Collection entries
....................
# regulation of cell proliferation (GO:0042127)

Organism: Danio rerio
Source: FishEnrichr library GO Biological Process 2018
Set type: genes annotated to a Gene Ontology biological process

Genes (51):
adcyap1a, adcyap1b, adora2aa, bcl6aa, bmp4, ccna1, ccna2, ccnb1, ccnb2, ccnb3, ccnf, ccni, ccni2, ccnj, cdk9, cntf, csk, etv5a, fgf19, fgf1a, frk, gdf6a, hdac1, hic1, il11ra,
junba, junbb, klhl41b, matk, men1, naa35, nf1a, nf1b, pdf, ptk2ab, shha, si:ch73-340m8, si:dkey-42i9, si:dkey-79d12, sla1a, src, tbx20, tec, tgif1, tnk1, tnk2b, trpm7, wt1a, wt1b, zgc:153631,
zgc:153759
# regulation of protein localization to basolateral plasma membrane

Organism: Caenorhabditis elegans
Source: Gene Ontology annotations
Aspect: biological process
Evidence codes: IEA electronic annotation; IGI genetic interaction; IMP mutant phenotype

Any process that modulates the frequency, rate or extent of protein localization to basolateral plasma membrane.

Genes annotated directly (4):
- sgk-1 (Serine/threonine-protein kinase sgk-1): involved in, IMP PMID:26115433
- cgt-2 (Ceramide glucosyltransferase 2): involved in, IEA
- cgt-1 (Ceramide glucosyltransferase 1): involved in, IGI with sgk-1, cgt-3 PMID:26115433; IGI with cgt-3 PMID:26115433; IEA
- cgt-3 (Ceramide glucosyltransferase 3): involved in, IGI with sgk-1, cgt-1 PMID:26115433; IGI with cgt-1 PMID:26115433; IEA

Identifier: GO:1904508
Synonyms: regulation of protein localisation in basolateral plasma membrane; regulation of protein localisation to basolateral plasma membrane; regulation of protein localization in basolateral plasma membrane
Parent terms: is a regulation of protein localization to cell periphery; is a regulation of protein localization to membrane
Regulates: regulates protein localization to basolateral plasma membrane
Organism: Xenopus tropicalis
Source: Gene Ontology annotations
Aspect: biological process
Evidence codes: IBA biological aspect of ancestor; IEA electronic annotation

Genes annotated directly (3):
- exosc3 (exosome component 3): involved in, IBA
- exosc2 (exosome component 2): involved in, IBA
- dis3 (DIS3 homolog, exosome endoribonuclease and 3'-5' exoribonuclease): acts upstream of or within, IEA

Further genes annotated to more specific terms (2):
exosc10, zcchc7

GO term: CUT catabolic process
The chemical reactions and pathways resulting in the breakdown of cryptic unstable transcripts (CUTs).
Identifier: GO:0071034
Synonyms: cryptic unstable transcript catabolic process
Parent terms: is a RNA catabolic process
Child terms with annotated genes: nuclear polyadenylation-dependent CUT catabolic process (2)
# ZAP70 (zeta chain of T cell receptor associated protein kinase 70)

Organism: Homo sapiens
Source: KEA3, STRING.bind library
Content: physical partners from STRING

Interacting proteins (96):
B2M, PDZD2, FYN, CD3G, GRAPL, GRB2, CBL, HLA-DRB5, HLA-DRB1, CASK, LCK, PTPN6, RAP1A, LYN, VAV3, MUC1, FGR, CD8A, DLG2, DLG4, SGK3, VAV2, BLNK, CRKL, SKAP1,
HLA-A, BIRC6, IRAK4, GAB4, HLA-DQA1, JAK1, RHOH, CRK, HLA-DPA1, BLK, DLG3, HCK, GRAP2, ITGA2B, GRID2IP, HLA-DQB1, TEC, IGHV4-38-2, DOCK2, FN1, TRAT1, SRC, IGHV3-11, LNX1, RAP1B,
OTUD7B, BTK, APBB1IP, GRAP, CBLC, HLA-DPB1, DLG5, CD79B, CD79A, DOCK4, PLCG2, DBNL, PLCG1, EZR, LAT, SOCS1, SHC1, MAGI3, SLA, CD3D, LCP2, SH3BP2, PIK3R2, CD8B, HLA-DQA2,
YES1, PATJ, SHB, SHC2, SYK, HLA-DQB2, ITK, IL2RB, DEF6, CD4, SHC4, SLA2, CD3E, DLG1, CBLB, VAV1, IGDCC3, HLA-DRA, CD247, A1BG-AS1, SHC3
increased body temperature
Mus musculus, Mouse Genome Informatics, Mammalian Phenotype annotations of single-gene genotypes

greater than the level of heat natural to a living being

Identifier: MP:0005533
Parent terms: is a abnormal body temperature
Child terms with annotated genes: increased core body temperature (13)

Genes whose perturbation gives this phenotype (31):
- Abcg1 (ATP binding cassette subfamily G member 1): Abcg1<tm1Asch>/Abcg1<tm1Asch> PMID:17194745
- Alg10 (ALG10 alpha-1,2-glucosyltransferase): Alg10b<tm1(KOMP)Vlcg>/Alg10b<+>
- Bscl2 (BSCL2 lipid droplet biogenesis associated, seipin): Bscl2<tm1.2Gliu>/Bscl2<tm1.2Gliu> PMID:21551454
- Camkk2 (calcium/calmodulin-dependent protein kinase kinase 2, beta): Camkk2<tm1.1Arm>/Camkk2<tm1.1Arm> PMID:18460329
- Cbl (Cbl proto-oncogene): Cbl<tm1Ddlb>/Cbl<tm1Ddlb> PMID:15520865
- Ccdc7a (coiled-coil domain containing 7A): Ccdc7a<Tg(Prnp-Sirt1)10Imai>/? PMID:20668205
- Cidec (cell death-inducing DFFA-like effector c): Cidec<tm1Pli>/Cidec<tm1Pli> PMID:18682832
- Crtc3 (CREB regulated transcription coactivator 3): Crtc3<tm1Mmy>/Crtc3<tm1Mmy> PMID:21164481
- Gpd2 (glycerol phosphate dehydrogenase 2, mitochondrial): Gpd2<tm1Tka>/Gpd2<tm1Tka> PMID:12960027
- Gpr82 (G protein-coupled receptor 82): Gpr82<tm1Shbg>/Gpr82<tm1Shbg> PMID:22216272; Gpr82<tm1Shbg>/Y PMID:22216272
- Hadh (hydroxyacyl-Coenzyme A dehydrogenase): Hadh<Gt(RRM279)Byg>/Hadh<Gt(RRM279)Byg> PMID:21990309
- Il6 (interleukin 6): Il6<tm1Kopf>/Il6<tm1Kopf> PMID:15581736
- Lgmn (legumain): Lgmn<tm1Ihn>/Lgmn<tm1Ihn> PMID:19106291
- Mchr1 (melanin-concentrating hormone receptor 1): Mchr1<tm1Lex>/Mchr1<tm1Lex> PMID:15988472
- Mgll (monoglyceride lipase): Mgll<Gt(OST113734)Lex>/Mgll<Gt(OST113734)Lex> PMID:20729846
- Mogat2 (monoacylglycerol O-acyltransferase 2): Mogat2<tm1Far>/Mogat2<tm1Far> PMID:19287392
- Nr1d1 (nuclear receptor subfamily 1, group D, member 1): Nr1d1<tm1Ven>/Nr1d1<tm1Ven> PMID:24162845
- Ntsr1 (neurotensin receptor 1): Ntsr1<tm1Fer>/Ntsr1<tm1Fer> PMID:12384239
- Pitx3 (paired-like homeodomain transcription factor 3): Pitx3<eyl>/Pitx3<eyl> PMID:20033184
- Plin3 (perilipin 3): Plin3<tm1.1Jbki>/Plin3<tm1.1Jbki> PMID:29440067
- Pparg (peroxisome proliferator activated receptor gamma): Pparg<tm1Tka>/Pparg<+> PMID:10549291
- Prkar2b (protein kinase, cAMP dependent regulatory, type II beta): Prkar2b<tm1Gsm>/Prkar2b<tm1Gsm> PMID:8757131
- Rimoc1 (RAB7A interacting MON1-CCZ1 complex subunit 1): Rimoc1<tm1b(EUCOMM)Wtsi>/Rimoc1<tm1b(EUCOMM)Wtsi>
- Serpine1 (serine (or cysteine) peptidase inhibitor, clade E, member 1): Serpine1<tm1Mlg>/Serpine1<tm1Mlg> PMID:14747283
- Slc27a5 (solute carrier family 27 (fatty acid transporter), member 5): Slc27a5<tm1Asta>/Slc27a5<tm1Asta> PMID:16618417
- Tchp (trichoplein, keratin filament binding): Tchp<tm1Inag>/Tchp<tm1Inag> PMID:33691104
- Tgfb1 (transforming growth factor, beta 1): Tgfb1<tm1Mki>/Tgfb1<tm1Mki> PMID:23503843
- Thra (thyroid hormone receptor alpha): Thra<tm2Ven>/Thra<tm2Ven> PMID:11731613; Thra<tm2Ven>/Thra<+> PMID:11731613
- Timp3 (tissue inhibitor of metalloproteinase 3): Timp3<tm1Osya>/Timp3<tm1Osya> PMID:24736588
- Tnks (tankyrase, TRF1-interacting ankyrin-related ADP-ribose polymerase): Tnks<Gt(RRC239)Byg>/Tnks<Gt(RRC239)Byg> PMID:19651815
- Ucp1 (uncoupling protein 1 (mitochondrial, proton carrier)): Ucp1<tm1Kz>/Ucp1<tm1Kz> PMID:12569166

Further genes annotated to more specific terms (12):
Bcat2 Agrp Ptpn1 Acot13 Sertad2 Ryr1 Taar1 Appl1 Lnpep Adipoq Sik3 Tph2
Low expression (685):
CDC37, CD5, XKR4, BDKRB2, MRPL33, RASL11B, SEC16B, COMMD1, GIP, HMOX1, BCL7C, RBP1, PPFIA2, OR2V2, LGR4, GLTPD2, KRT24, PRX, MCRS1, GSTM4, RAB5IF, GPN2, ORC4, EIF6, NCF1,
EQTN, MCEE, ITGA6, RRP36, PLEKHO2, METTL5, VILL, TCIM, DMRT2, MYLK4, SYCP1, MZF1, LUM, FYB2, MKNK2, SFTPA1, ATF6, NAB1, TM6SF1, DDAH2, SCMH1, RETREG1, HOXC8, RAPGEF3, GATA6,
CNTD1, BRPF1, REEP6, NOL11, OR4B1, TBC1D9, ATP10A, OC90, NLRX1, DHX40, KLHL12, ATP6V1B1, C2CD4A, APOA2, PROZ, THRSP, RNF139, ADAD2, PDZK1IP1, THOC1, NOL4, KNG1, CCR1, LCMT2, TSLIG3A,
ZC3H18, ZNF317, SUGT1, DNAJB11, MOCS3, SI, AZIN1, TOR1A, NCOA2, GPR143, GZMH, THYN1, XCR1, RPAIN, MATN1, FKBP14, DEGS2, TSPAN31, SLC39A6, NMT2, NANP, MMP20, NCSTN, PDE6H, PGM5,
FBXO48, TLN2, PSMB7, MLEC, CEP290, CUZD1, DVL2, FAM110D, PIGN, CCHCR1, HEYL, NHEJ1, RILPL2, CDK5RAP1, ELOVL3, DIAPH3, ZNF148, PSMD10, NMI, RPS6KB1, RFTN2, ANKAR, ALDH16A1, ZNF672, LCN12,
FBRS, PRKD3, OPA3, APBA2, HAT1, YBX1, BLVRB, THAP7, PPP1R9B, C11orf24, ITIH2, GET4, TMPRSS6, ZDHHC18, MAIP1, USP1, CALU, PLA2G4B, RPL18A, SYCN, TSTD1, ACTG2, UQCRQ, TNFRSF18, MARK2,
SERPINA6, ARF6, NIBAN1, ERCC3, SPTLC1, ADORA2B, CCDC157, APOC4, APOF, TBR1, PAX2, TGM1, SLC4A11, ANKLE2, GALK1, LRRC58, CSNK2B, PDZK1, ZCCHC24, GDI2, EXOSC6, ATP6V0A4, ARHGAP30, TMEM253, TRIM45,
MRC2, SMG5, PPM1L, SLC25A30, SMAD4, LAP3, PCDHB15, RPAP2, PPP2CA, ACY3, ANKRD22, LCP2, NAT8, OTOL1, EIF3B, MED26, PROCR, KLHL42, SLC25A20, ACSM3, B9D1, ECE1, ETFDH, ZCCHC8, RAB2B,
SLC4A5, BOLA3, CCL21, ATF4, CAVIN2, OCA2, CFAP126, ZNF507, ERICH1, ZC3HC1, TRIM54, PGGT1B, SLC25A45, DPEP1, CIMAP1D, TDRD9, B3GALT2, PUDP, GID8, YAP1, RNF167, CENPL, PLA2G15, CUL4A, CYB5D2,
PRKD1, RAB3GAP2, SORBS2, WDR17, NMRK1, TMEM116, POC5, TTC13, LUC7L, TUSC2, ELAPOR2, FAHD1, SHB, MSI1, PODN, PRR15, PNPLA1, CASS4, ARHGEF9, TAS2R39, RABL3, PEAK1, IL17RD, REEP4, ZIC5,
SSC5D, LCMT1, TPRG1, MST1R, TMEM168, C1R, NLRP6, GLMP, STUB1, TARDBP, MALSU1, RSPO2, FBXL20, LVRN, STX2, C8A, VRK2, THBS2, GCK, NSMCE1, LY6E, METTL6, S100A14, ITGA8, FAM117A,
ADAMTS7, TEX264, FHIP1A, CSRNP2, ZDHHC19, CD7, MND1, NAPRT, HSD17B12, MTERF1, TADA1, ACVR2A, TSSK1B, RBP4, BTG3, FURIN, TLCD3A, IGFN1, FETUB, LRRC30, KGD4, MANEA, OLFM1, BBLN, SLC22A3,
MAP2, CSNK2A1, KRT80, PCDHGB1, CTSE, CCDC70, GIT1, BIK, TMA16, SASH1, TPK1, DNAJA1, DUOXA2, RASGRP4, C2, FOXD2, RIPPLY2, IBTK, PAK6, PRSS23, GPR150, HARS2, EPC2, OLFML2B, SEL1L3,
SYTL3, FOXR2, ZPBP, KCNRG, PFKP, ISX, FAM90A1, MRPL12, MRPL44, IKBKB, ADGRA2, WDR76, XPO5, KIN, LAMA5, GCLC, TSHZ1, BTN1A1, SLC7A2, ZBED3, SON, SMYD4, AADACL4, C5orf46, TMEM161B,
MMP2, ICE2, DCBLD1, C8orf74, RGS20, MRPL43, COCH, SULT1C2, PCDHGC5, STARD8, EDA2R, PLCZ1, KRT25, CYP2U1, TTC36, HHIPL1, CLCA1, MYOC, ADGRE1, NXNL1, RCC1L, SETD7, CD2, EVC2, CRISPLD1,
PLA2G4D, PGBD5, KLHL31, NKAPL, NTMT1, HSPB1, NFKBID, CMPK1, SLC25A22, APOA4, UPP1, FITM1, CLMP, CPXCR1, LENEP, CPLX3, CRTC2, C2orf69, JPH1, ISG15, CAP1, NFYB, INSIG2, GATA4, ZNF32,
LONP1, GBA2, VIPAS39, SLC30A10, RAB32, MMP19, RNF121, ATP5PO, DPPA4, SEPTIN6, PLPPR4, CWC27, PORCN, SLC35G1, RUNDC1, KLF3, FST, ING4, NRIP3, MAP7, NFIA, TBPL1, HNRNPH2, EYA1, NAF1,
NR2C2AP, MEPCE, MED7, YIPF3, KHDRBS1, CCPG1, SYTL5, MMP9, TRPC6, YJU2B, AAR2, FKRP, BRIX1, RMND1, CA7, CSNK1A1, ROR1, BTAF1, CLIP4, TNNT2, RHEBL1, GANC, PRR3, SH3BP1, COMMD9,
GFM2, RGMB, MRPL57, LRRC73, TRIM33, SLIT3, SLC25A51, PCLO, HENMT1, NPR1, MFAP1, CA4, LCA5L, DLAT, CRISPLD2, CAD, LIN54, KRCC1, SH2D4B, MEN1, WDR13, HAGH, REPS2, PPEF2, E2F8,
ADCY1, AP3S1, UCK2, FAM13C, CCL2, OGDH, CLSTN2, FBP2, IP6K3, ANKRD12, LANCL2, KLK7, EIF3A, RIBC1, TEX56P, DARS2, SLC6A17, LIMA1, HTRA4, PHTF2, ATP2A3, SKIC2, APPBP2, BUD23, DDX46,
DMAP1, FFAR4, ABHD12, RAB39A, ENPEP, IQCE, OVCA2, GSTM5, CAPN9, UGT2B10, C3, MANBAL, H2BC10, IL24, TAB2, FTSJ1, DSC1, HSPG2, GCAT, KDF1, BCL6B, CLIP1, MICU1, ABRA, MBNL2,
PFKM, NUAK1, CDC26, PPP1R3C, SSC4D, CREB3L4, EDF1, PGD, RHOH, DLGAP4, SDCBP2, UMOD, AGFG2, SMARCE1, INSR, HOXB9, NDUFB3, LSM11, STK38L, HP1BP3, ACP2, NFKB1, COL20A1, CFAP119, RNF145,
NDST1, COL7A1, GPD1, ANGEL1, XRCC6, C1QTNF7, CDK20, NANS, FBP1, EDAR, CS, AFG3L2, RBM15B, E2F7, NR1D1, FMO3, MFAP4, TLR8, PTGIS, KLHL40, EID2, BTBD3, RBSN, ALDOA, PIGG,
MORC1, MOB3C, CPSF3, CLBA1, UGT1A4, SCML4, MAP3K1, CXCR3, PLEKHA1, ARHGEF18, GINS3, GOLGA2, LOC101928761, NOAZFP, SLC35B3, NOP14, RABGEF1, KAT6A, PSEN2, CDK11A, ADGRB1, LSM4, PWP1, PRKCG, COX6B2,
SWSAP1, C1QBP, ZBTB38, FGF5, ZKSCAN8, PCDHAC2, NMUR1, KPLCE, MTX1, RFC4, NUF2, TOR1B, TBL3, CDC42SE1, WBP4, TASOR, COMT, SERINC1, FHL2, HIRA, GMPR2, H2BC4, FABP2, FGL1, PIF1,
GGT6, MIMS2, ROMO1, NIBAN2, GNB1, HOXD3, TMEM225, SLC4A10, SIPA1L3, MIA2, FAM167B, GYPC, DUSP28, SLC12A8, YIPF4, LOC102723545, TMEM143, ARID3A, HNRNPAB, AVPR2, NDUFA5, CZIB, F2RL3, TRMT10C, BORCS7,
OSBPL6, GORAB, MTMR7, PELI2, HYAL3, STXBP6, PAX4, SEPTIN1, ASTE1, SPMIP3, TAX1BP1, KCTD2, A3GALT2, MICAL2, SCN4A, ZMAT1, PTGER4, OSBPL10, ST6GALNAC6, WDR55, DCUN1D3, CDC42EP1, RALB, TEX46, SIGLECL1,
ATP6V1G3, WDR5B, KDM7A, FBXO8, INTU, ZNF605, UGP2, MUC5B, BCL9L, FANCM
....................
### WORK TO BE COMPLETED
Your task is to restate, word for word, only those lines above that fall between the line holding "- cgt-1 (Ceramide" and the line holding "Identifier: GO:0071034", inclusive.

### WRITTEN SOLUTION
- cgt-1 (Ceramide glucosyltransferase 1): involved in, IGI with sgk-1, cgt-3 PMID:26115433; IGI with cgt-3 PMID:26115433; IEA
- cgt-3 (Ceramide glucosyltransferase 3): involved in, IGI with sgk-1, cgt-1 PMID:26115433; IGI with cgt-1 PMID:26115433; IEA

Identifier: GO:1904508
Synonyms: regulation of protein localisation in basolateral plasma membrane; regulation of protein localisation to basolateral plasma membrane; regulation of protein localization in basolateral plasma membrane
Parent terms: is a regulation of protein localization to cell periphery; is a regulation of protein localization to membrane
Regulates: regulates protein localization to basolateral plasma membrane
Organism: Xenopus tropicalis
Source: Gene Ontology annotations
Aspect: biological process
Evidence codes: IBA biological aspect of ancestor; IEA electronic annotation

Genes annotated directly (3):
- exosc3 (exosome component 3): involved in, IBA
- exosc2 (exosome component 2): involved in, IBA
- dis3 (DIS3 homolog, exosome endoribonuclease and 3'-5' exoribonuclease): acts upstream of or within, IEA

Further genes annotated to more specific terms (2):
exosc10, zcchc7

GO term: CUT catabolic process
The chemical reactions and pathways resulting in the breakdown of cryptic unstable transcripts (CUTs).
Identifier: GO:0071034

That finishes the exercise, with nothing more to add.